Carney is publicist for CAFO, edited and
published by Daniel Imhoff of Watershed Media in
nearby Healdsburg.
Carney’s Bodega Bay Life web site offers
many of her photos of local wildlife, among
them bobcats photographed from her porch, and
includes three pages of my memories of
participating as an extra when Alfred Hitchcock
filmed The Birds in the twin villages of Bodega
and Bodega Bay in 1962.
Though crows, gulls, and many smaller
birds were abundant in 1962, and were attracted
in astonishingly large numbers by the papier
maché decoys Hitchcock brought as props, bobcats
and quite a few other species Carney has recently
photographed had not been seen around Bodega then
in decades. Hitchcock himself noticed and
pointed out to several of us local lads that
raptors should also have been attracted to prey
on the smaller birds, but seemed strangely
missing. His discussion of this was the first
time I heard about the effects of pesticides on
birds.
I knew that pumas, bobcats, bears and
foxes were missing from old books about northern
California wildlife that I read at Potter School,
the central location of The Birds. I kept some
of the books after the school was closed at the
end of 1961 and still treasure them. Except for
coyotes and turkey vultures, who were sometimes
seen despite all efforts to kill them, wild
predators and scavengers had been extirpated on
behalf of sheep and cattle ranchers by the Animal
Damage Control division of the U.S. Fish &
Wildlife Service. Transferred to the USDA in
1986, the agency is now called Wildlife Services.

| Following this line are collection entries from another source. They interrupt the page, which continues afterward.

hsa-miR-6511a-5p, hsa-miR-758-3p, hsa-miR-3972, hsa-miR-6716-5p, hsa-miR-221-3p, hsa-miR-483-3p, hsa-miR-432-5p, hsa-miR-3127-5p, hsa-miR-1183, hsa-miR-3940-5p, hsa-miR-628-3p, hsa-miR-133a-3p, hsa-miR-4270, hsa-miR-1915-3p, hsa-miR-4784, hsa-miR-5088-5p, hsa-miR-4725-5p, hsa-miR-3202, hsa-miR-3911, hsa-miR-219a-5p, hsa-miR-4644, hsa-miR-550b-2-5p, hsa-miR-1587, hsa-miR-4271, hsa-miR-361-3p,
hsa-miR-885-5p, hsa-miR-939-5p, hsa-miR-770-5p, hsa-miR-3064-5p, hsa-miR-4773, hsa-miR-4253, hsa-miR-4701-5p, hsa-miR-4783-3p, hsa-miR-1249-3p, hsa-miR-889-3p, hsa-miR-9-5p, hsa-miR-4463, hsa-miR-762, hsa-miR-652-3p, hsa-miR-936, hsa-miR-3186-3p, hsa-miR-34b-3p, hsa-miR-339-3p, hsa-miR-664a-5p, hsa-miR-320d, hsa-miR-574-3p, hsa-miR-502-3p, hsa-miR-6510-5p, hsa-miR-301a-3p, hsa-miR-744-5p,
hsa-miR-4418, hsa-miR-4498, hsa-miR-335-3p, hsa-miR-365b-5p, hsa-miR-125b-1-3p, hsa-miR-518e-5p, hsa-miR-206, hsa-miR-1185-1-3p, hsa-miR-150-5p, hsa-miR-222-3p, hsa-miR-500a-5p, hsa-miR-154-5p, hsa-miR-30e-3p, hsa-miR-563, hsa-miR-6722-3p, hsa-miR-135a-3p, hsa-miR-3654, hsa-miR-4657, hsa-miR-4260, hsa-miR-28-5p, hsa-miR-96-5p, hsa-miR-4664-3p, hsa-miR-193a-3p, hsa-miR-3937, hsa-miR-663a,
hsa-miR-575, hsa-miR-30e-5p, hsa-miR-3121-3p, hsa-miR-6086, hsa-miR-3605-5p, hsa-miR-4254, hsa-miR-4647, hsa-miR-4280, hsa-let-7b-5p, hsa-miR-4323, hsa-miR-582-5p, hsa-miR-509-5p, hsa-miR-1301-3p, hsa-miR-5739, hsa-miR-365a-5p, hsa-miR-592, hsa-miR-186-5p, hsa-miR-5587-5p, hsa-miR-454-3p, hsa-miR-4732-5p, hsa-miR-425-3p, hsa-miR-31-3p, hsa-miR-4713-3p, hsa-let-7f-1-3p, hsa-miR-101-3p,
hsa-miR-136-5p, hsa-miR-1228-5p, hsa-miR-155-5p, hsa-miR-29b-3p, hsa-miR-4682, hsa-miR-378c, hsa-miR-3960, hsa-miR-4470, hsa-miR-4734, hsa-miR-6500-3p, hsa-miR-4687-5p, hsa-miR-195-3p, hsa-let-7e-5p, hsa-miR-95-3p, hsa-miR-129-1-3p, hsa-miR-4763-3p, hsa-miR-4785, hsa-miR-4793-3p, hsa-miR-139-5p, hsa-miR-642b-3p, hsa-miR-433-3p, hsa-miR-138-2-3p, hsa-miR-2117, hsa-miR-4676-5p, hsa-miR-4261,
hsa-miR-631, hsa-miR-23c, hsa-miR-488-3p, hsa-miR-638, hsa-miR-485-3p, hsa-miR-4675, hsa-miR-3177-5p, hsa-miR-654-3p, hsa-miR-382-5p, hsa-miR-6720-3p, hsa-miR-3177-3p, hsa-miR-125b-2-3p, hsa-miR-371a-5p, hsa-miR-1275, hsa-miR-142-5p, hsa-miR-3663-5p, hsa-miR-4640-3p, hsa-miR-3675-3p, hsa-miR-4743-5p, hsa-miR-134-5p, hsa-miR-6515-3p, hsa-miR-4748, hsa-miR-3195, hsa-miR-4306, hsa-miR-422a,
hsa-miR-4428, hsa-let-7a-5p, hsa-miR-1290, hsa-miR-2277-3p, hsa-miR-5100, hsa-miR-3935, hsa-let-7d-3p, hsa-miR-152-3p, hsa-miR-513c-5p, hsa-miR-202-3p, hsa-miR-4753-5p, hsa-miR-4522, hsa-miR-1268a, hsa-miR-590-5p, hsa-miR-512-3p, hsa-miR-2116-3p, hsa-miR-760, hsa-miR-3137, hsa-miR-4303, hsa-miR-483-5p, hsa-miR-4314, hsa-miR-5187-5p, hsa-miR-338-5p, hsa-miR-934, hsa-miR-6507-5p,
hsa-miR-4672, hsa-miR-3663-3p, hsa-miR-2467-3p, hsa-miR-212-3p, hsa-miR-4447, hsa-miR-1233-5p, hsa-miR-3926, hsa-miR-4476, hsa-miR-6089, hsa-miR-126-5p, hsa-miR-3922-5p, hsa-miR-29c-3p, hsa-miR-377-3p, hsa-miR-3679-5p, hsa-miR-338-3p, hsa-miR-411-5p, hsa-miR-5010-3p, hsa-miR-4655-5p, hsa-miR-4315, hsa-miR-625-3p, hsa-miR-516b-5p, hsa-miR-425-5p, hsa-miR-32-5p, hsa-miR-4462, hsa-miR-4286,
hsa-miR-205-5p, hsa-miR-455-5p, hsa-miR-3978, hsa-miR-98-5p, hsa-miR-1287-5p, hsa-miR-6515-5p, hsa-miR-4739, hsa-miR-373-3p, hsa-miR-490-5p, hsa-miR-373-5p, hsa-miR-758-5p, hsa-miR-4433a-5p, hsa-miR-363-3p, hsa-miR-3620-5p, hsa-miR-1266-5p, hsa-miR-30c-2-3p, hsa-miR-4421, hsa-miR-144-3p, hsa-miR-30b-3p, hsa-miR-376a-3p, hsa-miR-299-5p, hsa-miR-4472, hsa-miR-3610, hsa-miR-4749-3p, hsa-miR-4633-5p,
hsa-miR-3196, hsa-miR-145-3p, hsa-miR-449b-3p, hsa-miR-5591-3p, hsa-miR-6124, hsa-miR-659-3p, hsa-miR-4534, hsa-miR-6165, hsa-miR-4793-5p, hsa-miR-345-3p, hsa-miR-539-5p, hsa-miR-34a-5p, hsa-miR-4758-5p, hsa-miR-452-5p, hsa-miR-4444, hsa-miR-629-3p, hsa-miR-4632-5p, hsa-miR-99b-5p, hsa-miR-4685-5p, hsa-miR-431-5p, hsa-miR-550a-3p, hsa-miR-204-3p, hsa-miR-223-3p, hsa-miR-1225-5p, hsa-miR-19b-3p,
hsa-let-7g-5p, hsa-miR-29a-5p, hsa-miR-130b-3p, hsa-miR-1-3p, hsa-miR-24-1-5p, hsa-miR-664b-3p, hsa-miR-500a-3p, hsa-miR-1321, hsa-miR-6717-5p, hsa-miR-4786-5p, hsa-miR-3614-5p, hsa-miR-4741, hsa-miR-664a-3p, hsa-miR-1914-3p, hsa-miR-4667-5p, hsa-miR-4667-3p, hsa-miR-574-5p, hsa-miR-192-5p, hsa-miR-4689, hsa-miR-4727-3p, hsa-miR-181c-5p, hsa-miR-5572, hsa-miR-423-5p, hsa-miR-1972, hsa-miR-3162-3p,
hsa-miR-132-5p, hsa-miR-4291, hsa-miR-1203, hsa-miR-5684, hsa-miR-513b-5p, hsa-miR-4324, hsa-miR-33b-3p, hsa-miR-4322, hsa-miR-378i, hsa-miR-6511b-5p, hsa-miR-4758-3p, hsa-miR-3689f, hsa-miR-3616-3p, hsa-miR-346, hsa-miR-342-5p, hsa-miR-4443, hsa-miR-877-5p, hsa-miR-1539, hsa-miR-4707-5p, hsa-miR-885-3p, hsa-miR-6084, hsa-miR-5581-5p, hsa-miR-1304-3p, hsa-miR-20b-5p, hsa-miR-4259,
hsa-miR-5189-5p, hsa-miR-409-3p, hsa-miR-424-3p, hsa-miR-146a-5p, hsa-miR-6503-3p, hsa-miR-3138, hsa-miR-138-5p, hsa-miR-564, hsa-miR-2681-5p, hsa-miR-22-5p, hsa-miR-6129, hsa-miR-3184-3p, hsa-miR-1268b, hsa-miR-378e, hsa-miR-3189-5p, hsa-miR-455-3p, hsa-miR-122-5p, hsa-miR-510-5p, hsa-miR-3934-5p, hsa-miR-4652-3p, hsa-miR-1181, hsa-miR-99a-5p, hsa-miR-22-3p, hsa-miR-4514, hsa-miR-200a-5p,
hsa-miR-103a-3p, hsa-miR-3622b-5p, hsa-miR-486-5p, hsa-miR-518a-5p, hsa-miR-194-5p, hsa-miR-4769-3p, hsa-miR-107, hsa-miR-5006-5p, hsa-miR-5195-3p, hsa-miR-516a-5p, hsa-miR-4673, hsa-miR-378g, hsa-miR-6718-5p, hsa-miR-1470, hsa-miR-6127, hsa-miR-490-3p, hsa-miR-6083, hsa-miR-3622a-5p, hsa-miR-4710, hsa-miR-369-5p, hsa-miR-1305, hsa-miR-1229-3p, hsa-miR-4697-3p, hsa-miR-551b-3p, hsa-miR-4716-5p,
hsa-miR-1185-5p, hsa-miR-675-3p, hsa-miR-718, hsa-miR-4293, hsa-miR-6507-3p, hsa-miR-622, hsa-miR-193b-3p, hsa-miR-532-3p, hsa-miR-4701-3p, hsa-miR-132-3p, hsa-miR-4659a-3p, hsa-miR-634, hsa-miR-6511a-3p, hsa-miR-1236-5p, hsa-miR-1307-5p, hsa-miR-4513, hsa-miR-2114-3p, hsa-miR-4725-3p, hsa-miR-3148, hsa-miR-99b-3p, hsa-miR-5195-5p, hsa-miR-320b, hsa-miR-4446-3p, hsa-miR-3934-3p, hsa-miR-3660,
hsa-miR-32-3p, hsa-miR-4728-5p, hsa-miR-3944-5p, hsa-miR-665, hsa-miR-4721, hsa-miR-1238-5p, hsa-miR-135b-5p, hsa-miR-135a-5p, hsa-miR-3646, hsa-miR-3621, hsa-miR-3132, hsa-miR-2392, hsa-miR-296-5p, hsa-miR-3682-3p, hsa-miR-4687-3p, hsa-miR-101-5p, hsa-miR-485-5p, hsa-miR-1185-2-3p, hsa-miR-4468, hsa-miR-557, hsa-miR-4660, hsa-miR-4466, hsa-miR-548ai, hsa-miR-4538, hsa-miR-1260a,
hsa-miR-3185, hsa-miR-3174, hsa-miR-200b-3p, hsa-miR-320c, hsa-miR-4746-3p, hsa-miR-4507, hsa-miR-154-3p, hsa-miR-24-3p, hsa-miR-451a, hsa-miR-1180-3p, hsa-miR-4267, hsa-miR-34c-5p, hsa-miR-378f, hsa-miR-1202, hsa-miR-4646-5p, hsa-miR-3925-5p, hsa-miR-140-3p, hsa-miR-595, hsa-miR-4740-5p, hsa-miR-219a-2-3p, hsa-miR-3120-3p, hsa-miR-4430, hsa-miR-3940-3p, hsa-miR-4251, hsa-miR-5093,
hsa-miR-4697-5p, hsa-miR-1276, hsa-miR-181a-3p, hsa-miR-4269, hsa-miR-4745-5p, hsa-miR-3155a, hsa-miR-4485-3p, hsa-miR-4655-3p, hsa-miR-4700-3p, hsa-miR-495-3p, hsa-miR-421, hsa-miR-5571-5p, hsa-miR-6134, hsa-miR-650, hsa-miR-548f-3p, hsa-miR-4312, hsa-miR-493-3p, hsa-miR-1237-3p, hsa-miR-5194, hsa-miR-194-3p, hsa-miR-4526, hsa-miR-10b-3p, hsa-miR-153-3p, hsa-miR-3158-3p, hsa-miR-1299,
hsa-miR-4649-3p, hsa-miR-199a-3p, hsa-miR-133b, hsa-miR-6076, hsa-miR-4776-5p, hsa-miR-4487, hsa-miR-4326, hsa-miR-1238-3p, hsa-miR-3124-5p, hsa-miR-1271-5p, hsa-miR-3652, hsa-miR-6085, hsa-miR-769-5p, hsa-miR-211-5p, hsa-miR-492, hsa-miR-648, hsa-miR-887-3p, hsa-miR-933, hsa-miR-491-5p, hsa-miR-514b-5p, hsa-miR-4539, hsa-miR-550a-5p, hsa-miR-143-3p, hsa-miR-4482-3p, hsa-miR-1323,
hsa-miR-3180-3p, hsa-miR-376a-5p, hsa-miR-6126, hsa-miR-4768-3p, hsa-miR-3665, hsa-miR-6074, hsa-miR-4698, hsa-miR-487a-3p, hsa-miR-142-3p, hsa-miR-6132, hsa-miR-4327, hsa-miR-4788, hsa-miR-4435, hsa-miR-324-5p, hsa-miR-636, hsa-miR-4656, hsa-miR-23b-3p, hsa-miR-4508, hsa-miR-125b-5p, hsa-miR-15a-5p, hsa-miR-30d-5p, hsa-miR-33a-5p, hsa-miR-150-3p, hsa-miR-1227-5p, hsa-miR-3619-5p,
hsa-miR-3163, hsa-miR-4767, hsa-miR-940, hsa-miR-4648, hsa-miR-5008-5p, hsa-miR-7-1-3p, hsa-miR-4442, hsa-miR-4290, hsa-miR-4313, hsa-miR-4688, hsa-miR-4281, hsa-miR-9-3p, hsa-miR-4651, hsa-miR-3190-5p, hsa-miR-6500-5p, hsa-miR-125a-5p, hsa-miR-3200-3p, hsa-miR-3679-3p, hsa-miR-145-5p, hsa-miR-4634, hsa-miR-4465, hsa-miR-381-3p, hsa-miR-20a-5p, hsa-miR-340-5p, hsa-miR-329-3p,
hsa-miR-376b-3p, hsa-miR-3659, hsa-miR-34c-3p, hsa-miR-6075, hsa-miR-532-5p, hsa-miR-1285-5p, hsa-miR-26a-5p, hsa-let-7c-5p, hsa-miR-498-5p, hsa-miR-3176, hsa-miR-2861, hsa-miR-4738-3p, hsa-miR-663b, hsa-miR-106b-5p, hsa-miR-4484, hsa-miR-5584-5p, hsa-miR-326, hsa-miR-4786-3p, hsa-miR-1229-5p, hsa-miR-4494, hsa-miR-30a-3p, hsa-miR-640, hsa-miR-5001-5p, hsa-miR-3680-3p, hsa-miR-4750-5p,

I wondered in a 1977 article for the long
defunct nature magazine Snowy Egret whether the
Bodega wildlife could recover, if the
countryside was no longer littered with
“coyote-getters” firing the poison Compound 1080
at any animal or human who stumbled across one,
and if the food chain build-up of DDT that had
made many raptors endangered could be stopped.
Carney’s photographs document a much more
optimistic outcome than in 1977 I imagined
possible.
Manganas & piales

To date, nine states have outlawed horse
tripping (manganas), one of the nine standard
events of the Mexican-style rodeo called
charreada. California was the first, in 1994,
followed by Oklahoma, Texas, New Mexico,
Arizona, Maine, Illinois, Florida and Nebraska.
Nevada and Colorado are expected to ban horse
tripping in 2011.
The horse tripping language in most state
laws says that it is illegal to rope a horse by
the legs and “cause it to fall or lose its
balance.” This language is crucial. I have six
recent statements from California animal control
agencies declaring that charreada’s event called
piales is also illegal, and prosecutable under
this definition. In manganas horses are roped
by their front legs. In piales, running horses
are roped by their hind legs. These horses
usually do not fall, but they do lose their
balance. Some veterinarians say piales is even
more harmful to the horses than manganas.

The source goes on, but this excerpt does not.